The artist’s first international solo exhibition, Warped Terrain draws on six years of research into the complicated relationship between the U.S. and Mexico: specifically the entanglement between Texas and Mexico, agriculture, labor, and the Texas prison system. Engaging the practice of autoethnography, Luna takes a multidisciplinary approach to material and research through personal family history. Their late father and his six siblings were the children of migrant laborers from Mexico and grew up picking cotton and okra as tenant farmers through Navarro County, Texas. Later in his life, the artist’s father returned to working the fields but while incarcerated in state prison. Texas’ exploitation of prisoners as free and cheap labor has greatly influenced the carceral system that exists in the United States today, with textiles being one of the industries ensnared in prison production. For example, the Texas State Penitentiary at Huntsville began a prison mill that between 1861 and 1863 alone, churned out more than two million yards of

cotton and woolen fabrics.

In Warped Terrain, landscape and weaving are used as a metaphor, as well as material investigation of these sites, documents, and records. Central to the exhibition is a video in which the viewer is brought through personal archives, footage, and research mediated by woven patterns. Created by a process that the artist calls the “4-dimensional loom”, the time-based work is constructed in the simulation software Autodesk Maya. Luna uses a method to extrude flat shapes along a curved path to create a tube-like structure that acts as digital threads. These threads, along with the grid software interface are used to generate woven patterns.

Located at the entrance of the gallery and hanging parallel to the video projection, is a large-scale weaving made from extension cords, rubber cables, and hand-blown glass beads.
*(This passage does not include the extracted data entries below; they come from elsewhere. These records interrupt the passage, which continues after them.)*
# Vesicle trafficking > endocytic trafficking > ESCRT-mediated sorting > ESCRT-I complex > component VPS37

Organism: Actinidia chinensis
Source: MapMan bin assignment (PLAZA 5.0)

Genes assigned to this bin (1):
- Actinidia32470

Identifier: 22.4.1.1.3
Parent terms: is a Vesicle trafficking > endocytic trafficking > ESCRT-mediated sorting > ESCRT-I complex
Mostly uncharacterized, incl. Lumenal side of membrane, and Hormone activity: CCACVL1_29908, CCACVL1_29153, CCACVL1_28460, CCACVL1_27701, CCACVL1_27047, CCACVL1_26781, CCACVL1_26096, CCACVL1_25212, CCACVL1_24273, CCACVL1_22940, CCACVL1_22264, CCACVL1_20916, CCACVL1_19910, CCACVL1_16985, CCACVL1_15155, CCACVL1_13723, CCACVL1_13604, CCACVL1_13221, CCACVL1_13223, CCACVL1_12988, CCACVL1_11113, CCACVL1_09503, CCACVL1_07623, CCACVL1_07376, CCACVL1_07330, CCACVL1_07150, CCACVL1_06202, CCACVL1_05157, CCACVL1_04514, CCACVL1_04459, CCACVL1_01557, CCACVL1_01451, CCACVL1_00872
Mixed, incl. Lumenal side of membrane, and Hormone activity: CCACVL1_29908, CCACVL1_29153, CCACVL1_28460, CCACVL1_27701, CCACVL1_27047, CCACVL1_26781, CCACVL1_26096, CCACVL1_25212, CCACVL1_24273, CCACVL1_22940, CCACVL1_22264, CCACVL1_19910, CCACVL1_16985, CCACVL1_15155, CCACVL1_13723, CCACVL1_13604, CCACVL1_13221, CCACVL1_13223, CCACVL1_12988, CCACVL1_11113, CCACVL1_09503, CCACVL1_07330, CCACVL1_07150, CCACVL1_06202, CCACVL1_05157, CCACVL1_04459, CCACVL1_01557, CCACVL1_00872
Mostly uncharacterized, incl. Lumenal side of membrane, and Vesicle transport v-SNARE, N-terminal: CCACVL1_29908, CCACVL1_27701, CCACVL1_27047, CCACVL1_26781, CCACVL1_26096, CCACVL1_25212, CCACVL1_24273, CCACVL1_22940, CCACVL1_16985, CCACVL1_15155, CCACVL1_13723, CCACVL1_13604, CCACVL1_13221, CCACVL1_13223, CCACVL1_11113, CCACVL1_07150, CCACVL1_06202, CCACVL1_05157, CCACVL1_04459, CCACVL1_01557, CCACVL1_00872
Mixed, incl. Lumenal side of membrane, and Vesicle transport v-SNARE, N-terminal: CCACVL1_29908, CCACVL1_27701, CCACVL1_26781, CCACVL1_26096, CCACVL1_25212, CCACVL1_24273, CCACVL1_22940, CCACVL1_16985, CCACVL1_15155, CCACVL1_13723, CCACVL1_07150, CCACVL1_00872
Mixed, incl. Lumenal side of membrane, and The RING-variant domain is a C4HC3 zinc-finger like motif found in a number of cellular and viral proteins. Some of these proteins have been shown both in vivo and in vitro to have ubiquitin E3 ligase activity.: CCACVL1_29908, CCACVL1_26781, CCACVL1_24273, CCACVL1_16985, CCACVL1_15155, CCACVL1_00872
Mixed, incl. Heavy metal binding protein HIPP-like, and Sesquiterpenoid and triterpenoid biosynthesis: CCACVL1_11113, CCACVL1_06202, CCACVL1_05157, CCACVL1_04459, CCACVL1_01557
Mixed, incl. Beta-L-arabinofuranosidase, GH127, and Regulation of signaling receptor activity: CCACVL1_29153, CCACVL1_28460, CCACVL1_22264, CCACVL1_19910, CCACVL1_12988, CCACVL1_09503, CCACVL1_07330
Mixed, incl. Phenylacetic acid degradation-related domain, and TRAM/LAG1/CLN8 homology domain: CCACVL1_20916, CCACVL1_07623, CCACVL1_07376, CCACVL1_04514, CCACVL1_01451
Lysine methyltransferase, and KIN17-like protein: CCACVL1_30125, CCACVL1_29571, CCACVL1_29433, CCACVL1_28618, CCACVL1_28046, CCACVL1_27022, CCACVL1_25191, CCACVL1_25188, CCACVL1_22822, CCACVL1_20293, CCACVL1_20296, CCACVL1_19860, CCACVL1_18704, CCACVL1_07544
Kin17, KOW domain, and Lysine methyltransferase: CCACVL1_29571, CCACVL1_28618, CCACVL1_28046, CCACVL1_25188, CCACVL1_19860, CCACVL1_18704
Mixed, incl. Phytochelatin synthase, and GAT domain: CCACVL1_30100, CCACVL1_27138, CCACVL1_26100, CCACVL1_25573, CCACVL1_24437, CCACVL1_24272, CCACVL1_23366, CCACVL1_19389, CCACVL1_18061, CCACVL1_16353, CCACVL1_16341, CCACVL1_07750, CCACVL1_05470, CCACVL1_05447, CCACVL1_03895, CCACVL1_03689, CCACVL1_02606, CCACVL1_02608, CCACVL1_02574, CCACVL1_02605, CCACVL1_02483, CCACVL1_02484
Mixed, incl. GAT domain, and 5-3 DNA helicase activity: CCACVL1_30100, CCACVL1_26100, CCACVL1_25573, CCACVL1_23366, CCACVL1_19389, CCACVL1_18061, CCACVL1_16353, CCACVL1_07750, CCACVL1_03895, CCACVL1_02574
Mixed, incl. Domain present in VPS-27, Hrs and STAM, and Protein PHOX1-4: CCACVL1_30100, CCACVL1_25573, CCACVL1_23366, CCACVL1_19389, CCACVL1_16353
5-3 DNA helicase activity, and VHS domain: CCACVL1_26100, CCACVL1_18061, CCACVL1_07750, CCACVL1_03895, CCACVL1_02574
Phytochelatin synthase, and Borate transport: CCACVL1_24437, CCACVL1_05447, CCACVL1_03689, CCACVL1_02606, CCACVL1_02608, CCACVL1_02605
Mixed, incl. Cyclin-dependent protein kinase inhibitor SMR, and Centromere protein O: CCACVL1_24955, CCACVL1_20433, CCACVL1_20340, CCACVL1_18742, CCACVL1_18346, CCACVL1_17707, CCACVL1_16485, CCACVL1_13043, CCACVL1_09790, CCACVL1_09170, CCACVL1_07264, CCACVL1_02585
Mixed, incl. Centromere protein O, and Ribosomal protein S12/S23: CCACVL1_20433, CCACVL1_17707, CCACVL1_13043, CCACVL1_09790, CCACVL1_02585
Mixed, incl. Chitinase class I, and Peptidase S54, rhomboid domain: CCACVL1_29520, CCACVL1_29273, CCACVL1_28703, CCACVL1_28276, CCACVL1_28123, CCACVL1_27895, CCACVL1_27055, CCACVL1_27056, CCACVL1_26958, CCACVL1_26478, CCACVL1_26198, CCACVL1_25436, CCACVL1_25119, CCACVL1_24550, CCACVL1_23878, CCACVL1_23413, CCACVL1_23431, CCACVL1_23414, CCACVL1_23292, CCACVL1_23209, CCACVL1_23187, CCACVL1_22021, CCACVL1_21986, CCACVL1_21624, CCACVL1_21209, CCACVL1_20317, CCACVL1_19382, CCACVL1_18804, CCACVL1_18771, CCACVL1_18656, CCACVL1_17920, CCACVL1_17084, CCACVL1_16231, CCACVL1_16188, CCACVL1_15393, CCACVL1_13657, CCACVL1_13656, CCACVL1_13655, CCACVL1_13151, CCACVL1_12388, CCACVL1_11494, CCACVL1_10996, CCACVL1_10309, CCACVL1_09862, CCACVL1_08296, CCACVL1_08265, CCACVL1_08254, CCACVL1_08020, CCACVL1_05694, CCACVL1_05693, CCACVL1_05691, CCACVL1_05375, CCACVL1_05278, CCACVL1_01470, CCACVL1_01422, CCACVL1_00653, CCACVL1_00288
Mixed, incl. Peptidase S54, rhomboid domain, and Nonaspanin (TM9SF): CCACVL1_29520, CCACVL1_29273, CCACVL1_28276, CCACVL1_28123, CCACVL1_27895, CCACVL1_24550, CCACVL1_23878, CCACVL1_23413, CCACVL1_23431, CCACVL1_23414, CCACVL1_23292, CCACVL1_23209, CCACVL1_23187, CCACVL1_21986, CCACVL1_20317, CCACVL1_19382, CCACVL1_18804, CCACVL1_18771, CCACVL1_18656, CCACVL1_17920, CCACVL1_17084, CCACVL1_16231, CCACVL1_16188, CCACVL1_15393, CCACVL1_13151, CCACVL1_10996, CCACVL1_10309, CCACVL1_09862, CCACVL1_08296, CCACVL1_08254, CCACVL1_08020, CCACVL1_05375, CCACVL1_05278, CCACVL1_01470, CCACVL1_01422, CCACVL1_00653, CCACVL1_00288
Mixed, incl. Peptidase S54, rhomboid domain, and Lung seven transmembrane receptor: CCACVL1_29520, CCACVL1_29273, CCACVL1_28276, CCACVL1_28123, CCACVL1_27895, CCACVL1_23431, CCACVL1_23209, CCACVL1_23187, CCACVL1_21986, CCACVL1_20317, CCACVL1_18771, CCACVL1_17920, CCACVL1_16188, CCACVL1_15393, CCACVL1_13151, CCACVL1_10996, CCACVL1_10309, CCACVL1_09862, CCACVL1_08296, CCACVL1_08254, CCACVL1_08020, CCACVL1_05278, CCACVL1_01422, CCACVL1_00653, CCACVL1_00288
Rhomboid family: CCACVL1_27895, CCACVL1_23431, CCACVL1_23187, CCACVL1_20317, CCACVL1_16188, CCACVL1_10309, CCACVL1_09862, CCACVL1_05278, CCACVL1_01422, CCACVL1_00288
Rhomboid family: CCACVL1_23187, CCACVL1_20317, CCACVL1_16188, CCACVL1_01422, CCACVL1_00288
Prp19 complex, and mRNA Splicing - Major Pathway: CCACVL1_30845, CCACVL1_30184, CCACVL1_29453, CCACVL1_28484, CCACVL1_28265, CCACVL1_27956, CCACVL1_27310, CCACVL1_27320, CCACVL1_27297, CCACVL1_26955, CCACVL1_26540, CCACVL1_26421, CCACVL1_25707, CCACVL1_24010, CCACVL1_23559, CCACVL1_23002, CCACVL1_21018, CCACVL1_20885, CCACVL1_20236, CCACVL1_20237, CCACVL1_18921, CCACVL1_18534, CCACVL1_17958, CCACVL1_17960, CCACVL1_17959, CCACVL1_17957, CCACVL1_16992, CCACVL1_16633, CCACVL1_16632, CCACVL1_16063, CCACVL1_15906, CCACVL1_15582, CCACVL1_14884, CCACVL1_14683, CCACVL1_13493, CCACVL1_12866, CCACVL1_11828, CCACVL1_11815, CCACVL1_11451, CCACVL1_11196, CCACVL1_10938, CCACVL1_10939, CCACVL1_10894, CCACVL1_09553, CCACVL1_09498, CCACVL1_09272, CCACVL1_07917, CCACVL1_07770, CCACVL1_05393, CCACVL1_05244, CCACVL1_04704, CCACVL1_01150, CCACVL1_00623
Mixed, incl. Lung seven transmembrane receptor, and Nonaspanin (TM9SF): CCACVL1_29520, CCACVL1_29273, CCACVL1_28276, CCACVL1_28123, CCACVL1_23209, CCACVL1_21986, CCACVL1_18771, CCACVL1_15393, CCACVL1_10996, CCACVL1_08296, CCACVL1_08254, CCACVL1_08020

This tapestry provides the electrical power for the video projection, emphasizing

that the digital realm is already always connected with the material.
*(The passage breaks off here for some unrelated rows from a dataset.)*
Thiothixene Dopamine Antagonist Action Pathway (SMP0126580, PW128181)

Organism: Homo sapiens
Category: Metabolite Pathway / Drug Action

Summary:
Thiothixene is an antipsychotic of the thioxanthene series. Thiothixene acts as an antagonist (blocking agent) on different post-sysnaptic receptors -on dopaminergic-receptors (subtypes D1, D2, D3 and D4 - different antipsychotic properties on productive and unproductive symptoms), on serotonergic-receptors (5-HT1 and 5-HT2, with anxiolytic, antidepressive and antiaggressive properties as well as an attenuation of extrapypramidal side-effects, but also leading to weight gain, fall in blood pressure, sedation and ejaculation difficulties), on histaminergic-receptors (H1-receptors, sedation, antiemesis, vertigo, fall in blood pressure and weight gain), alpha1/alpha2-receptors (antisympathomimetic properties, lowering of blood pressure, reflex tachycardia, vertigo, sedation, hypersalivation and incontinence as well as sexual dysfunction, but may also attenuate pseudoparkinsonism - controversial) and finally on muscarinic (cholinergic) M1/M2-receptors (causing anticholinergic symptoms like dry mouth, blurred vision, obstipation, difficulty/inability to urinate, sinus tachycardia, ECG-changes and loss of memory, but the anticholinergic action may attenuate extrapyramidal side-effects)

Proteins:
D(2) dopamine receptor (DRD2, P14416); D(1A) dopamine receptor (DRD1, P21728); Voltage-dependent P/Q-type calcium channel subunit alpha-1A (CACNA1A, O00555); Voltage-dependent L-type calcium channel subunit beta-1 (CACNB1, Q02641); Voltage-dependent calcium channel subunit alpha-2/delta-2 (CACNA2D2, Q9NY47); Sodium-dependent dopamine transporter (SLC6A3, Q01959); Synaptic vesicular amine transporter (SLC18A2, Q05940); Aromatic-L-amino-acid decarboxylase (DDC, P20711); Tyrosine 3-monooxygenase (TH, P07101)

Compounds and other labels in the diagram:
Calcium; Carbon dioxide; Dihydrobiopterin; Dopamine; L-Dopa; L-Tyrosine; Oxygen; Pyridoxal 5'-phosphate; Sodium; Tetrahydrobiopterin; Thiothixene; Water

Reactions among these elements:
1. L-Tyrosine => L-Dopa; catalysed by Tyrosine 3-monooxygenase (TH)
2. L-Dopa => Dopamine + Carbon dioxide; catalysed by Aromatic-L-amino-acid decarboxylase (DDC)

References:
PMID 29126136, PMID 30137788, PMID 2590185, PMID 1612608, PMID 1540578, PMID 2887169, PMID 2882428, PMID 2888085, PMID 11176968, PMID 10049321, PMID 8898206, PMID 1385409, PMID 1309651, PMID 7916667, PMID 9880589, PMID 10766861, PMID 10762351, PMID 1359373, PMID 1406597, PMID 8302271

Citations: Huntsville State Prison, known as Huntsville State Prison, Texas’s flagship penitentiary

Acknowledgements: Cielo Saucedo, animation ...? Erin McAleavy, weaving and tapestry fabrication support Risa Recio, glassblown beads

This project is made possible, in part, with funds from the Media Arts Assistance Fund, a regrant partnership of NYSCA and Wave Farm, with the support of the Office of the Governor and the New York State Legislature.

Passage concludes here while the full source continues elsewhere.